** Data follows **
Fatty acid biosynthesis, elongation (module M00083, complete in this genome)
Step 1: Acetyl-[acyl-carrier protein] + Malonyl-[acyl-carrier protein] => Acetoacetyl-[acp]. Acetyl-[acyl-carrier protein] + Malonyl-[acyl-carrier protein] <=> Acetoacetyl-[acp] + CO2 + Acyl-carrier protein (R04355, EC 2.3.1.179). Catalysed by 3-oxoacyl-[acyl-carrier-protein] synthase II: fabF (B595_0969).
Step 2: Acetoacetyl-[acp] <=> (3R)-3-Hydroxybutanoyl-[acyl-carrier protein]. (3R)-3-Hydroxybutanoyl-[acyl-carrier protein] + NADP+ <=> Acetoacetyl-[acp] + NADPH + H+ (R04533, EC 1.1.1.100). Catalysed by 3-oxoacyl-[acyl-carrier protein] reductase: fabG (B595_0563), B595_0824.
Step 3: (3R)-3-Hydroxybutanoyl-[acyl-carrier protein] <=> But-2-enoyl-[acyl-carrier protein]. (3R)-3-Hydroxybutanoyl-[acyl-carrier protein] <=> But-2-enoyl-[acyl-carrier protein] + H2O (R04428, EC 4.2.1.59). Catalysed by 3-hydroxyacyl-[acyl-carrier-protein] dehydratase: fabZ (B595_0106).
Step 4: But-2-enoyl-[acyl-carrier protein] <=> Butyryl-[acp]. Butyryl-[acp] + NAD+ <=> But-2-enoyl-[acyl-carrier protein] + NADH + H+ (R04429, EC 1.3.1.9). Catalysed by enoyl-[acyl-carrier protein] reductase I: B595_0447. Alternatively: Butyryl-[acp] + NADP+ <=> But-2-enoyl-[acyl-carrier protein] + NADPH + H+ (R04430, EC 1.3.1.10). Catalysed by enoyl-[acyl-carrier protein] reductase I: B595_0447.
Step 5: Butyryl-[acp] + Malonyl-[acyl-carrier protein] => 3-Oxohexanoyl-[acp]. Butyryl-[acp] + Malonyl-[acyl-carrier protein] <=> 3-Oxohexanoyl-[acp] + CO2 + Acyl-carrier protein (R04952, EC 2.3.1.179). Catalysed by 3-oxoacyl-[acyl-carrier-protein] synthase II: fabF.
Step 6: 3-Oxohexanoyl-[acp] <=> (3R)-3-Hydroxyhexanoyl-[acyl-carrier protein]. (3R)-3-Hydroxyhexanoyl-[acyl-carrier protein] + NADP+ <=> 3-Oxohexanoyl-[acp] + NADPH + H+ (R04953, EC 1.1.1.100). Catalysed by 3-oxoacyl-[acyl-carrier protein] reductase: fabG, B595_0824.
Step 7: (3R)-3-Hydroxyhexanoyl-[acyl-carrier protein] <=> trans-Hex-2-enoyl-[acp]. (3R)-3-Hydroxyhexanoyl-[acyl-carrier protein] <=> trans-Hex-2-enoyl-[acp] + H2O (R04954, EC 4.2.1.59). Catalysed by 3-hydroxyacyl-[acyl-carrier-protein] dehydratase: fabZ.
Step 8: trans-Hex-2-enoyl-[acp] <=> Hexanoyl-[acp]. Hexanoyl-[acp] + NAD+ <=> trans-Hex-2-enoyl-[acp] + NADH + H+ (R04955, EC 1.3.1.9). Catalysed by enoyl-[acyl-carrier protein] reductase I: B595_0447. Alternatively: Hexanoyl-[acp] + NADP+ <=> trans-Hex-2-enoyl-[acp] + NADPH + H+ (R04956, EC 1.3.1.10). Catalysed by enoyl-[acyl-carrier protein] reductase I: B595_0447.
Step 9: Hexanoyl-[acp] + Malonyl-[acyl-carrier protein] => 3-Oxooctanoyl-[acp]. Hexanoyl-[acp] + Malonyl-[acyl-carrier protein] <=> 3-Oxooctanoyl-[acp] + CO2 + Acyl-carrier protein (R04957, EC 2.3.1.179). Catalysed by 3-oxoacyl-[acyl-carrier-protein] synthase II: fabF.
Step 10: 3-Oxooctanoyl-[acp] <=> (3R)-3-Hydroxyoctanoyl-[acyl-carrier protein]. (3R)-3-Hydroxyoctanoyl-[acyl-carrier protein] + NADP+ <=> 3-Oxooctanoyl-[acp] + NADPH + H+ (R04536, EC 1.1.1.100). Catalysed by 3-oxoacyl-[acyl-carrier protein] reductase: fabG, B595_0824.
Step 11: (3R)-3-Hydroxyoctanoyl-[acyl-carrier protein] <=> trans-Oct-2-enoyl-[acp]. (3R)-3-Hydroxyoctanoyl-[acyl-carrier protein] <=> trans-Oct-2-enoyl-[acp] + H2O (R04537, EC 4.2.1.59). Catalysed by 3-hydroxyacyl-[acyl-carrier-protein] dehydratase: fabZ.
Step 12: trans-Oct-2-enoyl-[acp] <=> Octanoyl-[acp]. Octanoyl-[acp] + NAD+ <=> trans-Oct-2-enoyl-[acp] + NADH + H+ (R04958, EC 1.3.1.9). Catalysed by enoyl-[acyl-carrier protein] reductase I: B595_0447. Alternatively: Octanoyl-[acp] + NADP+ <=> trans-Oct-2-enoyl-[acp] + NADPH + H+ (R04959, EC 1.3.1.10). Catalysed by enoyl-[acyl-carrier protein] reductase I: B595_0447.
Step 13: Octanoyl-[acp] + Malonyl-[acyl-carrier protein] => 3-Oxodecanoyl-[acp]. Octanoyl-[acp] + Malonyl-[acyl-carrier protein] <=> 3-Oxodecanoyl-[acp] + CO2 + Acyl-carrier protein (R04960, EC 2.3.1.179). Catalysed by 3-oxoacyl-[acyl-carrier-protein] synthase II: fabF.
Step 14: 3-Oxodecanoyl-[acp] <=> (3R)-3-Hydroxydecanoyl-[acyl-carrier protein]. (3R)-3-Hydroxydecanoyl-[acyl-carrier protein] + NADP+ <=> 3-Oxodecanoyl-[acp] + NADPH (R04534, EC 1.1.1.100). Catalysed by 3-oxoacyl-[acyl-carrier protein] reductase: fabG, B595_0824.
Step 15: (3R)-3-Hydroxydecanoyl-[acyl-carrier protein] <=> trans-Dec-2-enoyl-[acp]. (3R)-3-Hydroxydecanoyl-[acyl-carrier protein] <=> trans-Dec-2-enoyl-[acp] + H2O (R04535, EC 4.2.1.59). Catalysed by 3-hydroxyacyl-[acyl-carrier-protein] dehydratase: fabZ.
Step 16: trans-Dec-2-enoyl-[acp] <=> Decanoyl-[acp]. Decanoyl-[acp] + NAD+ <=> trans-Dec-2-enoyl-[acp] + NADH + H+ (R04961, EC 1.3.1.9). Catalysed by enoyl-[acyl-carrier protein] reductase I: B595_0447. Alternatively: Decanoyl-[acp] + NADP+ <=> trans-Dec-2-enoyl-[acp] + NADPH + H+ (R04962, EC 1.3.1.10). Catalysed by enoyl-[acyl-carrier protein] reductase I: B595_0447.
Step 17: Decanoyl-[acp] + Malonyl-[acyl-carrier protein] => 3-Oxododecanoyl-[acp]. Decanoyl-[acp] + Malonyl-[acyl-carrier protein] <=> 3-Oxododecanoyl-[acp] + CO2 + Acyl-carrier protein (R04963, EC 2.3.1.179). Catalysed by 3-oxoacyl-[acyl-carrier-protein] synthase II: fabF.
Step 18: 3-Oxododecanoyl-[acp] <=> (3R)-3-Hydroxydodecanoyl-[acyl-carrier protein]. (3R)-3-Hydroxydodecanoyl-[acyl-carrier protein] + NADP+ <=> 3-Oxododecanoyl-[acp] + NADPH + H+ (R04964, EC 1.1.1.100). Catalysed by 3-oxoacyl-[acyl-carrier protein] reductase: fabG, B595_0824.
Step 19: (3R)-3-Hydroxydodecanoyl-[acyl-carrier protein] <=> trans-Dodec-2-enoyl-[acp]. (3R)-3-Hydroxydodecanoyl-[acyl-carrier protein] <=> trans-Dodec-2-enoyl-[acp] + H2O (R04965, EC 4.2.1.59). Catalysed by 3-hydroxyacyl-[acyl-carrier-protein] dehydratase: fabZ.
Step 20: trans-Dodec-2-enoyl-[acp] <=> Dodecanoyl-[acyl-carrier protein]. Dodecanoyl-[acyl-carrier protein] + NAD+ <=> trans-Dodec-2-enoyl-[acp] + NADH + H+ (R04724, EC 1.3.1.9). Catalysed by enoyl-[acyl-carrier protein] reductase I: B595_0447. Alternatively: Dodecanoyl-[acyl-carrier protein] + NADP+ <=> trans-Dodec-2-enoyl-[acp] + NADPH + H+ (R04725, EC 1.3.1.10). Catalysed by enoyl-[acyl-carrier protein] reductase I: B595_0447.
Step 21: Dodecanoyl-[acyl-carrier protein] + Malonyl-[acyl-carrier protein] => 3-Oxotetradecanoyl-[acp]. Dodecanoyl-[acyl-carrier protein] + Malonyl-[acyl-carrier protein] <=> 3-Oxotetradecanoyl-[acp] + CO2 + Acyl-carrier protein (R04726, EC 2.3.1.179). Catalysed by 3-oxoacyl-[acyl-carrier-protein] synthase II: fabF.
Step 22: 3-Oxotetradecanoyl-[acp] <=> (3R)-3-Hydroxytetradecanoyl-[acyl-carrier protein]. (3R)-3-Hydroxytetradecanoyl-[acyl-carrier protein] + NADP+ <=> 3-Oxotetradecanoyl-[acp] + NADPH + H+ (R04566, EC 1.1.1.100). Catalysed by 3-oxoacyl-[acyl-carrier protein] reductase: fabG, B595_0824.
Step 23: (3R)-3-Hydroxytetradecanoyl-[acyl-carrier protein] <=> trans-Tetradec-2-enoyl-[acp]. (3R)-3-Hydroxytetradecanoyl-[acyl-carrier protein] <=> trans-Tetradec-2-enoyl-[acp] + H2O (R04568, EC 4.2.1.59). Catalysed by 3-hydroxyacyl-[acyl-carrier-protein] dehydratase: fabZ.
Step 24: trans-Tetradec-2-enoyl-[acp] <=> Tetradecanoyl-[acp]. Tetradecanoyl-[acp] + NAD+ <=> trans-Tetradec-2-enoyl-[acp] + NADH + H+ (R04966, EC 1.3.1.9). Catalysed by enoyl-[acyl-carrier protein] reductase I: B595_0447. Alternatively: Tetradecanoyl-[acp] + NADP+ <=> trans-Tetradec-2-enoyl-[acp] + NADPH + H+ (R04967, EC 1.3.1.10). Catalysed by enoyl-[acyl-carrier protein] reductase I: B595_0447.
Step 25: Tetradecanoyl-[acp] + Malonyl-[acyl-carrier protein] => 3-Oxohexadecanoyl-[acp]. Tetradecanoyl-[acp] + Malonyl-[acyl-carrier protein] <=> 3-Oxohexadecanoyl-[acp] + CO2 + Acyl-carrier protein (R04968, EC 2.3.1.179). Catalysed by 3-oxoacyl-[acyl-carrier-protein] synthase II: fabF.
Step 26: 3-Oxohexadecanoyl-[acp] <=> (3R)-3-Hydroxypalmitoyl-[acyl-carrier protein]. (3R)-3-Hydroxypalmitoyl-[acyl-carrier protein] + NADP+ <=> 3-Oxohexadecanoyl-[acp] + NADPH + H+ (R04543, EC 1.1.1.100). Catalysed by 3-oxoacyl-[acyl-carrier protein] reductase: fabG, B595_0824.
Step 27: (3R)-3-Hydroxypalmitoyl-[acyl-carrier protein] <=> trans-Hexadec-2-enoyl-[acp]. (3R)-3-Hydroxypalmitoyl-[acyl-carrier protein] <=> trans-Hexadec-2-enoyl-[acp] + H2O (R04544, EC 4.2.1.59). Catalysed by 3-hydroxyacyl-[acyl-carrier-protein] dehydratase: fabZ.
Step 28: trans-Hexadec-2-enoyl-[acp] <=> Hexadecanoyl-[acp]. Hexadecanoyl-[acp] + NAD+ <=> trans-Hexadec-2-enoyl-[acp] + NADH + H+ (R04969, EC 1.3.1.9). Catalysed by enoyl-[acyl-carrier protein] reductase I: B595_0447. Alternatively: Hexadecanoyl-[acp] + NADP+ <=> trans-Hexadec-2-enoyl-[acp] + NADPH + H+ (R04970, EC 1.3.1.10). Catalysed by enoyl-[acyl-carrier protein] reductase I: B595_0447.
** End of Data **
■ What the task requires ■
Transcribe each line of the data above, unaltered, from the one where "Step 23: (3R)-3-Hydroxytetradecanoyl-[acyl-carrier" appears to the one where "Step 24: trans-Tetradec-2-enoyl-[acp]" appears, inclusive of both.

■ Finished task ■
Step 23: (3R)-3-Hydroxytetradecanoyl-[acyl-carrier protein] <=> trans-Tetradec-2-enoyl-[acp]. (3R)-3-Hydroxytetradecanoyl-[acyl-carrier protein] <=> trans-Tetradec-2-enoyl-[acp] + H2O (R04568, EC 4.2.1.59). Catalysed by 3-hydroxyacyl-[acyl-carrier-protein] dehydratase: fabZ.
Step 24: trans-Tetradec-2-enoyl-[acp] <=> Tetradecanoyl-[acp]. Tetradecanoyl-[acp] + NAD+ <=> trans-Tetradec-2-enoyl-[acp] + NADH + H+ (R04966, EC 1.3.1.9). Catalysed by enoyl-[acyl-carrier protein] reductase I: B595_0447. Alternatively: Tetradecanoyl-[acp] + NADP+ <=> trans-Tetradec-2-enoyl-[acp] + NADPH + H+ (R04967, EC 1.3.1.10). Catalysed by enoyl-[acyl-carrier protein] reductase I: B595_0447.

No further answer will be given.